That’s how I feel, I thought. Like I want to hold onto this last season for another breath. I know autumn will be beautiful, and this next season of life will be beautiful. But I want to stay here a little while longer…

Superpowers like invisibility and extraordinary strength might be appealing, but if I could pick anything, I’d make time slow down. Moments become infinitely precious in retrospect as you realize that on this side of eternity, we’ll eventually hit a “goodbye”. The last time I left my grandparents’ home, waving out the car window and watching my precious Nana wave from the front door until we drove out of sight, I didn’t know it was the last time I’d be inside that house…ever. Before I returned again, my grandparents would move somewhat abruptly to an assisted living facility, where my Nana would pass away soon afterwards. The home-away-from-home I’d cherished since I was two would have an estate sale and then be sold before I could return. I’d find myself with memories, only — memories that I’d never make more of, memories that are now all the more precious because I can’t ever add to them. 

But I can’t. 

Slow it or stop it.

We can’t. 

Time passes, and seasons change, and we crane our necks and look back until our present becomes our past, carried along by a current we can’t stop. 

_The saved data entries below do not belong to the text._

Pathway: protoheme biosynthesis
Organism: Deinococcus radiodurans (strain ATCC 13939 / DSM 20539 / JCM 16871 / CCUG 27074 / LMG 4051 / NBRC 15346 / NCIMB 9279 / VKM B-1422 / R1)

Class: Porphyrin-containing compound metabolism

Sub-pathway: protoheme from protoporphyrin-IX
Step 1 of 1: Ferrochelatase, gene hemH (DR_1131), UniProt Q9RV98, EC 4.98.1.1
  heme b + 2 H(+) = protoporphyrin IX + Fe(2+) [RHEA:22584]
  Location: Cytoplasm
  Evidence for the pathway: by sequence model
Pathway: protoporphyrin-IX biosynthesis
Organism: Thermoplasma volcanium (strain ATCC 51530 / DSM 4299 / JCM 9571 / NBRC 15438 / GSS1)

Class: Porphyrin-containing compound metabolism

Sub-pathway: 5-aminolevulinate from L-glutamyl-tRNA(Glu)
Step 1 of 2: Glutamyl-tRNA reductase, gene hemA (TV0590), UniProt Q97B68, EC 1.2.1.70
  (S)-4-amino-5-oxopentanoate + tRNA(Glu) + NADP(+) = L-glutamyl-tRNA(Glu) + NADPH + H(+) [RHEA:12344]
  Evidence for the pathway: by sequence model
Step 2 of 2: Glutamate-1-semialdehyde 2,1-aminomutase, gene hemL (TV0634), UniProt Q97B25, EC 5.4.3.8
  (S)-4-amino-5-oxopentanoate = 5-aminolevulinate [RHEA:14265]
  Cofactors: pyridoxal 5'-phosphate
  Location: Cytoplasm
  Evidence for the pathway: by sequence model

Sub-pathway: coproporphyrinogen-III from 5-aminolevulinate
Step 2 of 4: Probable porphobilinogen deaminase, gene hemC (TV0633), UniProt Q97B26, EC 2.5.1.61
  4 porphobilinogen + H2O = hydroxymethylbilane + 4 NH4(+) [RHEA:13185]
  Cofactors: dipyrromethane
  Function: Tetrapolymerization of the monopyrrole PBG into the hydroxymethylbilane pre-uroporphyrinogen in several discrete steps.
  Evidence for the pathway: by sequence model
Pathway: protoheme biosynthesis
Organism: Staphylococcus aureus (strain bovine RF122 / ET3-1)

Class: Porphyrin-containing compound metabolism

Member: Coproheme decarboxylase, gene chdC (SAB0537c), UniProt Q2YS77, EC 1.3.98.5
  Fe-coproporphyrin III + 2 H2O2 + 2 H(+) => heme b + 2 CO2 + 4 H2O [RHEA:56516]
  Fe-coproporphyrin III + H2O2 + H(+) => harderoheme III + CO2 + 2 H2O [RHEA:57940]
  harderoheme III + H2O2 + H(+) => heme b + CO2 + 2 H2O [RHEA:57944]
  Cofactors: Fe-coproporphyrin III
  Evidence for the pathway: by sequence model
Organism: Chelativorans sp. (strain BNC1)

Sub-pathway: heme O from protoheme
Step 1 of 1: Protoheme IX farnesyltransferase, gene ctaB (Meso_0743), UniProt Q11KD2, EC 2.5.1.141
  heme b + (2E,6E)-farnesyl diphosphate + H2O = Fe(II)-heme o + diphosphate [RHEA:28070]
  Location: Cell inner membrane; Multi-pass membrane protein
  Function: Converts heme B (protoheme IX) to heme O by substitution of the vinyl group on carbon 2 of heme B porphyrin ring with a hydroxyethyl farnesyl side group.
  Evidence for the pathway: by sequence model

Pathway: heme O biosynthesis (porphyrin-containing compound metabolism) in Chelativorans sp. (strain BNC1).
Protein: Rbck1 (RANBP2-type and C3HC4-type zinc finger containing 1)
Organism: Rattus norvegicus
Source: PhosphoSitePlus regulatory sites
Protein type: EC 6.3.2.-; Ligase; UBIQUITIN LIGASE; Ubiquitin conjugating system; Ubiquitin ligase
UniProt: Q62921

Modified sites with a known effect (2):
- T161 phosphorylation: DLGFKDLtLQPRGPL | function: protein stabilization | note: inhibits self-ubiquitination of RBCK1 in vitro | PMID 18303026
- T207 phosphorylation: CTFINKPtRPGCEMC | function: protein stabilization | note: inhibits self-ubiquitination of RBCK1 in vitro | PMID 18303026
Compound: 10beta,14beta-Dihydroxytaxa-4(20),11-dien-5alpha-yl acetate
KEGG compound C20151
Also called: 5alpha-Acetoxy-10beta,14beta-dihydroxytaxadiene

Properties
Formula: C22H34O4
Exact mass: 362.2457
Mol weight: 362.50

Reactions
Taxa-4(20),11(12)-dien-5alpha-acetoxy-10beta-ol + Oxygen + NADPH + H+ <=> 10beta,14beta-Dihydroxytaxa-4(20),11-dien-5alpha-yl acetate + NADP+ + H2O (R09867, EC 1.14.13.146)

Pathways
Diterpenoid biosynthesis (map00904)
Biosynthesis of secondary metabolites (map01110)

Cross-references
PubChem: 135626611
Pathway figure: Biosynthetic reactions targeted during the construction of E
Paper: Detoxifying Escherichia coli for endotoxin-free production of recombinant proteins. Uwe Mamat, et al. Microb Cell Fact. 2015;14:57. PMC4404585, F1

Caption: Biosynthetic reactions targeted during the construction of E. coli strains KPM318 and KPM404. The late acyltransferases LpxL and LpxM of the constitutive pathway transfer laurate and myristate, respectively, to Kdo2-lipid IVA to form the characteristic acyloxyacyl units of hexaacylated Kdo2-lipid A. In contrast, LpxP, PagP and EptA are regulated in response to certain stimuli such as incorporation of palmitoleate in place of laurate by LpxP at low growth temperatures or PagP-catalyzed palmitoylation of lipid A upon phospholipid translocation to the outer leaflet of the outer membrane, for example, in strains defective in LPS biosynthesis. The acyl-acyl carrier protein (ACP) serves as the preferred acyl donor for various lipid A-acyltransferases.
Compound: Anisotropine methylbromide
KEGG compound C06830
Also called: Methyloctatropine bromide

## Properties
* Formula: C17H32NO2. Br
* Exact mass: 361.1616
* Mol weight: 362.3455

## Comment
* Same as: D00232

## Cross-references
* CAS: 80-50-2
* PubChem: 9048
* ChEBI: 2739
* NIKKAJI: J243.983B
Mir1186 (MGI:MGI:3783360)
GO-CAM causal activity model. Organism: Mus musculus.

Annotated activities:
- MGI:3783360 acts causally upstream of or within positive regulation of cell cycle [PMID 22053081]
- MGI:3783360 acts causally upstream of or within regulation of miRNA metabolic process [PMID 22053081]
- MGI:3783360 acts causally upstream of or within positive regulation of gene expression (input Ccnb1) [PMID 22053081]
- MGI:3783360 acts causally upstream of or within positive regulation of fibroblast proliferation [PMID 22053081]
- MGI:3783360 acts causally upstream of or within positive regulation of gene expression [PMID 22053081]
MNXR201647: reaction in the MetaNetX namespace

Reaction: tauronorcholate (MNXM1377568) [side 1] + 2 Na(+) (MNXM27) [side 1] = tauronorcholate (MNXM1377568) [side 2] + 2 Na(+) (MNXM27) [side 2]
Mass and charge balanced. Transport between compartments.
Compounds:
- tauronorcholate (MNXM1377568; chebi:191405), C25H42NO7S, charge -1, SMILES C[C@H](CC(=O)NCCS(=O)(=O)[O-])[C@H]1CC[C@H]2[C@@H]3[C@H](O)C[C@@H]4C[C@H](O)CC[C@]4(C)[C@H]3C[C@H](O)[C@]12C
- Na(+) (MNXM27; chebi:29101), Na, charge 1, SMILES [Na+]

The same reaction in each source database:
- Rhea 71915: tauronorcholate(out) + 2 Na(+)(out) = tauronorcholate(in) + 2 Na(+)(in)
OXSR1
Rattus norvegicus, iPTMnet

Note: the organism is that of the substrates

Substrates (phosphorylation sites) (2):
- Slc12a5 (solute carrier family 12 member 5): T1030 (UniProt); T929 (UniProt); PMID 22544747
- Pak1 (p21 (RAC1) activated kinase 1): T84 (UniProt); PMID 14707132
Nlrp3: innate immunity interactions
Curated in InnateDB. Organism: Mus musculus.

- Cflar physically associates with Nlrp3 (physical association). anti bait coimmunoprecipitation, macrophage, bone marrow, PMID 24270411
- Nlrp3 and Pycard physically associate with Lrrfip2 (physical association). anti bait coimmunoprecipitation, peritoneal macrophage, peritoneum, PMID 23942110
- Nlrp3 and Pycard physically associate with Lrrfip2 (physical association). anti tag coimmunoprecipitation, epithelial cell, kidney cell line, PMID 23942110
- Nlrp3 physically associates with Casp1 (physical association). anti bait coimmunoprecipitation, blood, PMID 23994575
- Nlrp3 physically associates with Lrrfip2 (physical association). anti tag coimmunoprecipitation, epithelial cell, kidney cell line, PMID 23942110
- Nlrp3 physically associates with Pycard (physical association). anti bait coimmunoprecipitation, blood, PMID 23994575
- Nlrp3 physically associates with Txnip (physical association). anti bait coimmunoprecipitation, blood, PMID 23994575
- Nlrp3, Pycard and Casp1 physically associate with Flii (physical association). anti bait coimmunoprecipitation, peritoneal macrophage, peritoneum, PMID 23942110
- Sqstm1 physically associates with Nlrp3 (physical association). coimmunoprecipitation, fibroblast, adipose tissue, PMID 24374573
- Sqstm1 physically associates with Nlrp3 (physical association). coimmunoprecipitation, macrophage, peritoneal macrophage, PMID 24374573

Maybe that’s melancholy. Maybe it’s not. It certainly makes me think deeply. Feel deeply, too.

But then it also puts a choice in front of us, a choice I’m facing even this autumn. Look back. Look forward. They both matter. How do I cherish the past while embracing the future? Grieve and rejoice? Live fully in the present, in light of where God has carried me in days gone by and where He’s leading me to in days to come? 

To be honest, I’m not sure how to do that well. I’m trying. Struggling. Succeeding. Failing. Trying again. Maybe someday I’ll figure it all out and write a bestseller. How to Become Totally Unconflicted About Life and Time, Emotionally or Otherwise.

(Hah.)

But until then, maybe it’s okay to keep on walking, keep on wondering, keep my hands in my Savior’s. To take deep breaths of summer’s final warm breezes while appreciating the crunch of the first autumn leaves beneath my feet. To see the goodness of God in each beautiful moment of this past season, and to know that He continues to be good to me. To think with gratitude on each priceless gift He has given, and to look with anticipation to the time to come. 

This week, may we be brave enough to change.